Talbot’s winning proposal for the Max Mara Art Prize for Women questions deeply rooted positions of power, governance, attitudes to nature and representations of women, through an acutely personal lens. It takes as a starting point Gustav Klimt’s painting, Three Ages of Woman (1905), which features a naked elderly woman standing in apparent shame. The painting is housed at the Galleria Nazionale d’Arte Moderna in Rome and Talbot will have the opportunity to see it first-hand during her residency. In her work for the Prize, Talbot intends to animate the figure of the older woman as someone with agency who overcomes a series of trials similar to The Twelve Labors of Hercules. Through her modern-day trials, Talbot will invest the woman with the potential to reconstruct contemporary society, countering prevalent negative attitudes to ageing.

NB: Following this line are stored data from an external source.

Migut.D00147, Migut.D00148, Migut.D00274, Migut.D00275, Migut.D00286, Migut.D00416, Migut.D00422, Migut.D00424, Migut.D00449, Migut.D00474, Migut.D00510, Migut.D00532, Migut.D00533, Migut.D00668, Migut.D00705, Migut.D00763, Migut.D00792, Migut.D00793, Migut.D00833, Migut.D00848, Migut.D00872, Migut.D00885, Migut.D00964, Migut.D00981, Migut.D00989,
Migut.D01055, Migut.D01078, Migut.D01094, Migut.D01102, Migut.D01130, Migut.D01152, Migut.D01161, Migut.D01194, Migut.D01203, Migut.D01488, Migut.D01526, Migut.D01564, Migut.D01598, Migut.D01672, Migut.D01695, Migut.D01703, Migut.D01745, Migut.D01787, Migut.D01824, Migut.D01861, Migut.D01935, Migut.D01981, Migut.D01987, Migut.D02005, Migut.D02020,
Migut.D02040, Migut.D02048, Migut.D02165, Migut.D02193, Migut.D02209, Migut.D02244, Migut.D02382, Migut.D02477, Migut.D02543, Migut.D02547, Migut.D02595, Migut.E00024, Migut.E00067, Migut.E00090, Migut.E00093, Migut.E00191, Migut.E00192, Migut.E00222, Migut.E00233, Migut.E00325, Migut.E00328, Migut.E00332, Migut.E00357, Migut.E00360, Migut.E00419,
Migut.E00467, Migut.E00469, Migut.E00512, Migut.E00513, Migut.E00517, Migut.E00520, Migut.E00528, Migut.E00531, Migut.E00543, Migut.E00570, Migut.E00577, Migut.E00592, Migut.E00637, Migut.E00642, Migut.E00652, Migut.E00657, Migut.E00663, Migut.E00675, Migut.E00693, Migut.E00708, Migut.E00757, Migut.E00862, Migut.E00952, Migut.E00992, Migut.E01040,
Migut.E01097, Migut.E01151, Migut.E01159, Migut.E01216, Migut.E01227, Migut.E01233, Migut.E01282, Migut.E01285, Migut.E01327, Migut.E01341, Migut.E01360, Migut.E01376, Migut.E01455, Migut.E01462, Migut.E01463, Migut.E01491, Migut.E01517, Migut.E01539, Migut.E01570, Migut.E01580, Migut.E01697, Migut.E01719, Migut.E01764, Migut.E01772, Migut.E01773,
Migut.E01798, Migut.F00086, Migut.F00091, Migut.F00092, Migut.F00143, Migut.F00168, Migut.F00211, Migut.F00235, Migut.F00273, Migut.F00306, Migut.F00372, Migut.F00424, Migut.F00461, Migut.F00482, Migut.F00495, Migut.F00498, Migut.F00503, Migut.F00520, Migut.F00540, Migut.F00552, Migut.F00553, Migut.F00560, Migut.F00703, Migut.F00745, Migut.F00767,
Migut.F00784, Migut.F00806, Migut.F00809, Migut.F00832, Migut.F00845, Migut.F00849, Migut.F00878, Migut.F00908, Migut.F00909, Migut.F00935, Migut.F01012, Migut.F01015, Migut.F01024, Migut.F01033, Migut.F01082, Migut.F01105, Migut.F01152, Migut.F01153, Migut.F01190, Migut.F01323, Migut.F01371, Migut.F01518, Migut.F01538, Migut.F01552, Migut.F01567,
Migut.F01588, Migut.F01589, Migut.F01590, Migut.F01632, Migut.F01633, Migut.F01637, Migut.F01656, Migut.F01661, Migut.F01676, Migut.F01703, Migut.F01712, Migut.F01715, Migut.F01731, Migut.F01766, Migut.F01771, Migut.F01774, Migut.F01785, Migut.F01794, Migut.F01795, Migut.F01806, Migut.F01807, Migut.F01869, Migut.F01905, Migut.F01906, Migut.F01981,
Migut.F02028, Migut.F02051, Migut.F02092, Migut.F02121, Migut.F02124, Migut.G00094, Migut.G00110, Migut.G00115, Migut.G00133, Migut.G00141, Migut.G00152, Migut.G00153, Migut.G00161, Migut.G00163, Migut.G00181, Migut.G00211, Migut.G00241, Migut.G00247, Migut.G00249, Migut.G00254, Migut.G00288, Migut.G00291, Migut.G00312, Migut.G00334, Migut.G00341,
Migut.G00351, Migut.G00406, Migut.G00446, Migut.G00470, Migut.G00481, Migut.G00489, Migut.G00518, Migut.G00543, Migut.G00560, Migut.G00586, Migut.G00668, Migut.G00711, Migut.G00746, Migut.G00764, Migut.G00778, Migut.G00827, Migut.G00859, Migut.G00860, Migut.G00883, Migut.G01038, Migut.G01069, Migut.G01083, Migut.G01096, Migut.G01174, Migut.G01190,
Migut.G01196, Migut.G01267, Migut.G01300, Migut.H00012, Migut.H00092, Migut.H00093, Migut.H00095, Migut.H00152, Migut.H00178, Migut.H00179, Migut.H00228, Migut.H00261, Migut.H00276, Migut.H00336, Migut.H00406, Migut.H00441, Migut.H00453, Migut.H00455, Migut.H00466, Migut.H00507, Migut.H00595, Migut.H00630, Migut.H00639, Migut.H00655, Migut.H00678,
Migut.H00805, Migut.H00820, Migut.H00900, Migut.H00906, Migut.H00997, Migut.H01132, Migut.H01133, Migut.H01147, Migut.H01171, Migut.H01180, Migut.H01198, Migut.H01216, Migut.H01231, Migut.H01248, Migut.H01249, Migut.H01274, Migut.H01320, Migut.H01372, Migut.H01423, Migut.H01448, Migut.H01459, Migut.H01470, Migut.H01491, Migut.H01526, Migut.H01530,
Migut.H01532, Migut.H01535, Migut.H01556, Migut.H01558, Migut.H01580, Migut.H01584, Migut.H01593, Migut.H01630, Migut.H01641, Migut.H01669, Migut.H01687, Migut.H01691, Migut.H01709, Migut.H01718, Migut.H01749, Migut.H01768, Migut.H01770, Migut.H01794, Migut.H01822, Migut.H01830, Migut.H01840, Migut.H01845, Migut.H01846, Migut.H01861, Migut.H01865,
Migut.H01909, Migut.H01917, Migut.H01932, Migut.H01952, Migut.H02066, Migut.H02079, Migut.H02086, Migut.H02109, Migut.H02136, Migut.H02172, Migut.H02214, Migut.H02233, Migut.H02260, Migut.H02267, Migut.H02282, Migut.H02348, Migut.H02375, Migut.H02397, Migut.H02412, Migut.H02452, Migut.H02475, Migut.H02499, Migut.H02534, Migut.I00019, Migut.I00050,
Migut.I00087, Migut.I00102, Migut.I00109, Migut.I00117, Migut.I00118, Migut.I00124, Migut.I00125, Migut.I00128, Migut.I00149, Migut.I00159, Migut.I00183, Migut.I00212, Migut.I00308, Migut.I00355, Migut.I00368, Migut.I00390, Migut.I00436, Migut.I00438, Migut.I00446, Migut.I00449, Migut.I00474, Migut.I00476, Migut.I00496, Migut.I00499, Migut.I00518,
Migut.I00534, Migut.I00546, Migut.I00554, Migut.I00565, Migut.I00566, Migut.I00634, Migut.I00644, Migut.I00741, Migut.I00790, Migut.I00791, Migut.I00801, Migut.I00802, Migut.I00810, Migut.I00812, Migut.I00816, Migut.I00840, Migut.I00852, Migut.I00855, Migut.I00864, Migut.I00886, Migut.I00889, Migut.I00895, Migut.I00899, Migut.I00939, Migut.I00940,
Migut.I00945, Migut.I01003, Migut.I01008, Migut.I01017, Migut.I01058, Migut.I01059, Migut.I01072, Migut.I01076, Migut.I01099, Migut.I01100, Migut.I01102, Migut.I01136, Migut.I01152, Migut.I01166, Migut.J00022, Migut.J00064, Migut.J00089, Migut.J00140, Migut.J00156, Migut.J00182, Migut.J00219, Migut.J00235, Migut.J00314, Migut.J00371, Migut.J00404,
Bacterial secretion system - Alistipes finegoldii
KEGG pathway afd03070
Organism: Alistipes finegoldii (Prokaryotes > Bacteria > Bacteroidota > Alistipes)
Class: Environmental Information Processing > Membrane transport

[Genes]
  Alfi_2495: preprotein translocase, SecA subunit [K03070; EC 7.4.2.8]
  Alfi_2044: preprotein translocase, SecE subunit [K03073]
  Alfi_2834: protein translocase, SecG subunit [K03075]
  Alfi_1724: protein translocase subunit secY/sec61 alpha [K03076]
  Alfi_2767: signal recognition particle subunit FFH/SRP54 (srp54) [K03106; EC 3.6.5.4]
  Alfi_2015: signal recognition particle-docking protein FtsY [K03110]
  Alfi_2779: preprotein translocase, YajC subunit [K03210]
  Alfi_0114: membrane protein insertase, YidC/Oxa1 family, N-terminal domain protein [K03217]
  Alfi_2849: protein-export membrane protein, SecD/SecF family [K12257]
One subsystem of 280871.6 (emmamglass/ProbioticsAndWomensHealth), a genome-scale metabolic model of Mycolicibacterium llatzerense: 51 reactions and 71 genes.
The model file names no subsystems; reactions are grouped by the subsystem or pathway that their identifiers have in BiGG, VMH, KEGG or MetaCyc.

- Nicotinate ribonucleotide + Dimethylbenzimidazole ⇌ Niacin + alpha-Ribazole 5'-phosphate + H+ in the cytosol. CobT (EC 2.4.2.21), encoded by myn:MyAD_17670 or bpsa:BBU_1201.
- H2O + alpha-Ribazole 5'-phosphate → alpha-Ribazole + Phosphate in the cytosol. alpha-ribazole 5-phosphate phosphatase (EC 3.1.3.73), encoded by mir:OCQ_47910 or ssia:A7J05_25390 or mgo:AFA91_18575.
- alpha-Ribazole + Adenosylcobinamide-GDP ⇌ H+ + GMP + Calomide in the cytosol. Cobs (EC 2.7.8.26), encoded by myn:MyAD_17675.
- Cbl + ATP ⇌ Calomide + Triphosphate in the cytosol. Atp:Cob(I)Alamin Co-Beta-Adenosyltransferase (EC 2.5.1.17), encoded by mdu:MDUV_03430 or tto:Thethe_02117 or mphl:MPHLCCUG_03210.
- Cobinamide + ATP ⇌ Triphosphate + Adenosyl cobinamide in the cytosol. ATP:cobinamide Cobeta-adenosyltransferase (EC 2.5.1.17), encoded by mdu:MDUV_03430 or tto:Thethe_02117 or mphl:MPHLCCUG_03210.
- Cob(I)yrinate diamide + ATP ⇌ Adenosyl cobyrinate diamide + Triphosphate in the cytosol. ATP:cob(I)yrinic acid-a,c-diamide Cobeta-adenosyltransferase (EC 2.5.1.17), encoded by mdu:MDUV_03430 or tto:Thethe_02117 or mphl:MPHLCCUG_03210.
- 4 H2O + 4 ATP + 4 L-Glutamine + Adenosyl cobyrinate diamide ⇌ Adenosylcobyric acid + 4 ADP + 4 Phosphate + 4 L-Glutamate + 4 H+ in the cytosol. adenosylcobyric acid synthase (glutamine-hydrolysing) (EC 6.3.5.10), encoded by buo:BRPE64_ACDS06570 or mgo:AFA91_26725.
- 2 H2O + 2 ATP + 2 L-Glutamine + Cobyrinate ⇌ 2 ADP + 2 Phosphate + 2 L-Glutamate + 2 H+ + Cob(II)yrinate diamide in the cytosol. Cobyrinate:L-Glutamine Amido-Ligase (Adp-Forming) (EC 6.3.5.11), encoded by msm:MSMEG_2617.
- 2 H2O + 2 ATP + 2 L-Glutamine + Hydrogenobyrinate ⇌ 2 ADP + 2 Phosphate + 2 L-Glutamate + 2 H+ + Hydrogenobyrinate diamide in the cytosol. rxn06887 (EC 6.3.5.9), encoded by msm:MSMEG_2617.
- Co2+ + Hydrogenobyrinate diamide + H2O + ATP ⇌ Cob(II)yrinate diamide + ADP + Phosphate + 5 H+ in the cytosol. Hydrogenobyrinic-Acid-A,C-Diamide:Cobalt Cobalt-Ligase (Adp-Forming) (EC 6.6.1.2), encoded by myv:G155_17525.
- (R)-1-Aminopropan-2-yl phosphate + Adenosylcobyric acid + ATP ⇌ Adenosyl cobinamide phosphate + ADP + Phosphate + H+ in the cytosol. Adenosylcobinamide-Phosphate Synthase (EC 6.3.1.10), encoded by myn:MyAD_17870.
- GTP + Adenosyl cobinamide ⇌ GDP + H+ + Adenosyl cobinamide phosphate in the cytosol. rxn04413 (EC 2.7.1.156), encoded by mft:XA26_37250.
- GTP + Adenosyl cobinamide phosphate ⇌ Adenosylcobinamide-GDP + PPi in the cytosol. Adenosyl cobinamide phosphate guanyltransferase (EC 2.7.7.62), encoded by mft:XA26_37250.
- Adenosyl cobinamide + ATP ⇌ Adenosyl cobinamide phosphate + ADP + H+ in the cytosol. Adenosyl cobinamide kinase (EC 2.7.1.156), encoded by mft:XA26_37250.
- 1-Aminopropan-2-ol + ATP + Adenosylcobyric acid ⇌ Adenosyl cobinamide + ADP + Phosphate + H+ in the cytosol. adenosylcobyric acid:(R)-1-aminopropan-2-ol ligase (ADP-forming) (EC 6.3.1.10), encoded by myn:MyAD_17870.
- Cobalt-precorrin 5B + S-Adenosyl-L-methionine ⇌ Cobalt-precorrin 6 + S-Adenosyl-homocysteine + H+ in the cytosol. S-Adenosyl-L-Methionine:Cobalt-Precorrin-5B (C1)-Methyltransferase (EC 2.1.1.195), encoded by fpra:CG447_11805 or fpa:FPR_29210 or pth:PTH_0951.
- UroporphyrinogenIII + 2 S-Adenosyl-L-methionine ⇌ 2 S-Adenosyl-homocysteine + H+ + Precorrin 2 in the cytosol. Uroporphyrinogen Methyltransferase (EC 2.1.1.107), encoded by psuu:Psuf_046360 or bsau:DWV08_06850 or msm:MSMEG_2618 or mgro:FZ046_09720.
- Precorrin 3B + S-Adenosyl-L-methionine ⇌ Precorrin 4 + S-Adenosyl-homocysteine + 2 H+ in the cytosol. S-Adenosyl-L-methionine:precorrin-3B C17-methyltransferase (EC 2.1.1.131), encoded by mphl:MPHLCCUG_02699.
- Cobalt-precorrin 3 + S-Adenosyl-L-methionine ⇌ Cobalt-precorrin 4 + S-Adenosyl-homocysteine + H+ in the cytosol. precorrin-3B C17-methyltransferase (EC 2.1.1.131), encoded by mphl:MPHLCCUG_02699.
- S-Adenosyl-L-methionine + Precorrin 2 ⇌ Precorrin 3A + S-Adenosyl-homocysteine + H+ in the cytosol. S-Adenosyl-L-methionine:precorrin-4 C20-methyltransferase (EC 2.1.1.130), encoded by mphl:MPHLCCUG_02699.
- Cobalt-precorrin 2 + S-Adenosyl-L-methionine ⇌ Cobalt-factor III + S-Adenosyl-homocysteine + H+ in the cytosol. S-adenosyl-L-methionine:cobalt-factor-II C20-methyltransferase (EC 2.1.1.151), encoded by mphl:MPHLCCUG_02699.
- Precorrin 5 + H2O + S-Adenosyl-L-methionine ⇌ S-Adenosyl-homocysteine + Acetate + 2 H+ + Precorrin 6A in the cytosol. Precorrin 5 <=> Precorrin 6X (EC 2.1.1.152), encoded by mbry:B1812_16085 or ica:Intca_0163 or mthn:4412656_03793.
- Precorrin 6B + 2 S-Adenosyl-L-methionine ⇌ Precorrin 8 + CO2 + 2 S-Adenosyl-homocysteine + 2 H+ in the cytosol. S-Adenosyl-L-Methionine:1-Precorrin-6Y C5,15-Methyltransferase (C-12-Decarboxylating) (EC 2.1.1.132), encoded by msm:MSMEG_3878.
- S-Adenosyl-L-methionine + H+ + Mg-protoporphyrin IX ⇌ Mg-Protoporphyrin IX 13-monomethyl ester + S-Adenosyl-homocysteine in the cytosol. Magnesium Protoporphyrin Ix Methyltransferase (EC 2.1.1.11), encoded by tmb:Thimo_3021 or abaw:D5400_05025.
- S-Adenosyl-L-methionine + Precorrin 4 ⇌ Precorrin 5 + S-Adenosyl-homocysteine + H+ in the cytosol. S-adenosyl-L-methionine:precorrin-4 C11 methyltransferase (EC 2.1.1.133), encoded by mphl:MPHLCCUG_02702.
- S-Adenosyl-L-methionine + Cobalt-precorrin 4 ⇌ Cobalt-precorrin 5 + S-Adenosyl-homocysteine in the cytosol. Precorrin-4 C11-Methyltransferase (EC 2.1.1.133), encoded by mphl:MPHLCCUG_02702.
- Precorrin 8 + 3 H+ ⇌ Hydrogenobyrinate in the cytosol. Precorrin 8X 11,12-methylmutase (EC 5.4.1.2, 5.4.99.61), encoded by nsp:BMF81_01282 or myv:G155_17535.
- Precorrin 6B + NADP ⇌ Precorrin 6A + NADPH + H+ in the cytosol. precorrin-6Y:NADP+ oxidoreductase (EC 1.3.1.54), encoded by mjl:Mjls_2522.
- NADH + O2 + 2 H+ + Precorrin 3A ⇌ H2O + NAD + Precorrin 3B in the cytosol. precorrin-3A,NADH:oxygen oxidoreductase (20-hydroxylating) (EC 1.14.13.83), encoded by mdx:BTO20_14165.
- Precorrin 2 + NAD ⇌ Sirohydrochlorin + NADH + 2 H+ in the cytosol. S-Adenosyl-L-methionine:uroporphyrin-III C-methyltransferase (EC 1.3.1.76), encoded by psuu:Psuf_046360 or bsau:DWV08_06850 or msm:MSMEG_2618.
- Fe2+ + Sirohydrochlorin ⇌ Siroheme + 2 H+ in the cytosol. Sirohydrochlorin Ferrochelatase (EC 4.99.1.4), encoded by psuu:Psuf_046360 or bsau:DWV08_06850 or msm:MSMEG_2618.
- Co2+ + Sirohydrochlorin ⇌ 2 H+ + Cobalt-precorrin 2 in the cytosol. Anaerobic Cobalt Chelatase (EC 4.99.1.3), encoded by kal:KALB_1452 or afo:Afer_0799 or sge:DWG14_06548.
- NADPH + 2 H+ + Cobalt-precorrin 6 ⇌ Cobalt-precorrin 6B + NADP in the cytosol. precorrin-6A reductase (EC 1.3.1.54), encoded by mjl:Mjls_2522.
- Divinylprotochlorophyllide + NADPH + H+ ⇌ Divinyl chlorophyllide a + NADP in the cytosol. RXN-5285 (EC 1.3.1.33), encoded by syx:SynWH7803_2446 or cgc:Cyagr_2400 or synk:KR100_00115.
- NADP + Chlorophyllide ⇌ NADPH + H+ + Divinyl chlorophyllide a in the cytosol. 4VCR (EC 1.3.1.75), encoded by mtea:DK419_14570.
- L-Glutamate1-semialdehyde ⇌ 5-Aminolevulinate in the cytosol. (S)-4-Amino-5-oxopentanoate 4,5-aminomutase (EC 5.4.3.8), encoded by myn:MyAD_05440 or kal:KALB_8419 or mshg:MSG_04342 or ntp:CRH09_26830 or nfa:NFA_14400.
- 2 5-Aminolevulinate → Porphobilinogen + 2 H2O + H+ in the cytosol. 5-Aminolevulinate hydro-lyase(adding 5-aminolevulinate and (EC 4.2.1.24), encoded by myn:MyAD_05385.
- H2O + 4 Porphobilinogen → 4 NH3 + Hydroxymethylbilane in the cytosol. (4-[2-carboxyethyl]-3-[carboxymethyl]pyrrol-2-yl)methyltransferase (hydrolysing) (EC 2.5.1.61, 4.3.1.8), encoded by mft:XA26_52020.
- Hydroxymethylbilane ⇌ H2O + UroporphyrinogenIII in the cytosol. Hydroxymethylbilane hydro-lyase(cyclizing) (EC 4.2.1.75), encoded by ial:IALB_0540 or mgro:FZ046_09720 or msm:MSMEG_0432 or cai:Caci_6178 or eda:GWR55_09370 or mdx:BTO20_34145.
- 4 H+ + UroporphyrinogenIII → CoproporphyrinogenIII + 4 CO2 in the cytosol. Uroporphyrinogen Iii Decarboxylase (EC 4.1.1.37), encoded by mrh:MycrhN_5540.
- 2 S-Adenosyl-L-methionine + CoproporphyrinogenIII ⇌ 2 CO2 + 2 L-Methionine + ProtoporphyrinogenIX + 2 5'-Deoxyadenosine in the cytosol. Coproporphyrinogen-Iii:S-Adenosyl-L-Methionine Oxidoreductase(Decarboxylating) (EC 1.3.98.3, 1.3.99.22), encoded by dca:Desca_1885.
- 2 ProtoporphyrinogenIX + 3 O2 ⇌ 2 Protoporphyrin + 6 H2O in the cytosol. Protoporphyrinogen Oxidase (Ppox) (EC 1.3.3.4), encoded by mjl:Mjls_2202 or talb:FTW19_06710 or lxx:Lxx01060.
- Protoporphyrin + Fe2+ ⇌ Heme + 2 H+ in the cytosol. FCLT (EC 4.99.1.1), encoded by mgo:AFA91_24100 or soo:FBF35_02515.
- H2O + Heme + Farnesyldiphosphate ⇌ hemeO + PPi + H+ in the cytosol. Heme O Biosynthesis (EC 2.5.1.-), encoded by ntp:CRH09_22120 or mdx:BTO20_18475.
- Mg + H2O + ATP + Protoporphyrin ⇌ Mg-protoporphyrin IX + ADP + Phosphate + 3 H+ in the cytosol. Magnesium-protoporphyrin IX chelatase (EC 6.6.1.1), encoded by mka:MK0192 or mrh:MycrhN_5685 or mtuh:I917_06755 or hahe:ENC22_28375 or mgro:FZ046_00520.
- UroporphyrinogenI + 4 H+ → CoproporphyrinogenI + 4 CO2 in the cytosol. RXN-10642 (EC 4.1.1.37), encoded by mrh:MycrhN_5540.
- Cobalt-precorrin 8 ⇌ Cobyrinate + H+ in the cytosol. precorrin-8X methylmutase (EC 5.4.1.2, 5.4.99.60), encoded by nsp:BMF81_01282 or myv:G155_17535.
- O2 + 4 H+ + 4 Fe2+ ⇌ 4 fe3 + 2 H2O in the cytosol. Ferroxidase, Iron Ii:Oxygen Oxidoreductase (EC 1.16.3.1), encoded by mmc:Mmcs_2757 or mgro:FZ046_04705 or mcb:Mycch_2225.
- NADPH + H+ + Divinylprotochlorophyllide ⇌ NADP + Protochlorophyllide in the cytosol. chlorophyllide-a:NADP+ oxidoreductase (EC 1.3.1.75), encoded by mtea:DK419_14570.
- H2O + ATP + H+ + Protochlorophyllide ⇌ ADP + Phosphate + Chlorophyllide in the cytosol. Atp-Dependent Ferredoxin:Protochlorophyllide-A 7,8-Oxidoreductase (EC 1.18.-.-, 1.3.7.7), encoded by hmo:HM1_0687.
- Chlorophyllide + NADP ⇌ Protochlorophyllide + NADPH + H+ in the cytosol. Chlorophyllide-a:NADP+ 7,8-oxidoreductase (EC 1.3.1.33), encoded by syx:SynWH7803_2446 or cgc:Cyagr_2400 or synk:KR100_00115.

Genes: hmo:HM1_0687, mjl:Mjls_2202, talb:FTW19_06710, lxx:Lxx01060, myn:MyAD_17670, bpsa:BBU_1201, fpra:CG447_11805, fpa:FPR_29210, pth:PTH_0951, psuu:Psuf_046360, bsau:DWV08_06850, msm:MSMEG_2618, mgro:FZ046_09720, mir:OCQ_47910, ssia:A7J05_25390, mgo:AFA91_18575, ial:IALB_0540, msm:MSMEG_0432, cai:Caci_6178, eda:GWR55_09370, mdx:BTO20_34145, mphl:MPHLCCUG_02699, myv:G155_17525, mgo:AFA91_24100, soo:FBF35_02515, syx:SynWH7803_2446, cgc:Cyagr_2400, synk:KR100_00115, myn:MyAD_17870, mdx:BTO20_14165, mft:XA26_37250, mdu:MDUV_03430, tto:Thethe_02117, mphl:MPHLCCUG_03210, myn:MyAD_05440, kal:KALB_8419, mshg:MSG_04342, ntp:CRH09_26830, nfa:NFA_14400, mka:MK0192, mrh:MycrhN_5685, mtuh:I917_06755, hahe:ENC22_28375, mgro:FZ046_00520, mjl:Mjls_2522, mbry:B1812_16085, ica:Intca_0163, mthn:4412656_03793, kal:KALB_1452, afo:Afer_0799, sge:DWG14_06548, mrh:MycrhN_5540, buo:BRPE64_ACDS06570, mgo:AFA91_26725, nsp:BMF81_01282, myv:G155_17535, mmc:Mmcs_2757, mgro:FZ046_04705, mcb:Mycch_2225, msm:MSMEG_3878, myn:MyAD_05385, myn:MyAD_17675, dca:Desca_1885, mtea:DK419_14570, ntp:CRH09_22120, mdx:BTO20_18475, tmb:Thimo_3021, abaw:D5400_05025, mphl:MPHLCCUG_02702, mft:XA26_52020, msm:MSMEG_2617

Subsystem: Porphyrin and chlorophyll metabolism
Xylan degradation in Armillaria solidipes

Class: Glycan degradation. Proteins placed by automatic annotation (unreviewed entries).

Other members. Genes: ARMSODRAFT_995026 (A0A2H3BL40), ARMSODRAFT_883203 (A0A2H3BL66), ARMSODRAFT_94104 (A0A2H3BV38)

Iwona Blazwick, Whitechapel Gallery Director, said: “Emma Talbot makes radiant drawings and polychromatic sculptures on an epic scale; and combines word and image to express the lyricism and the pain of subjectivity. We are all excited to see how the experience of Italy will impact on the visionary aesthetic of this edition’s Max Mara Art Prize for Women winner!” 

Luigi Maramotti, Max Mara President, said: “I’m very proud of the long lasting association with the Whitechapel Gallery and the friendship that I have personally shared with its Director, Iwona Blazwick. Emma Talbot crafted a very original project which will hopefully leverage on the incredible potentials that Italy offers when it comes to deep-diving into art history, textile techniques and the diversity of territories: all elements crucial to her future endeavours. We are looking forward to welcoming her to Italy and Collezione Maramotti.”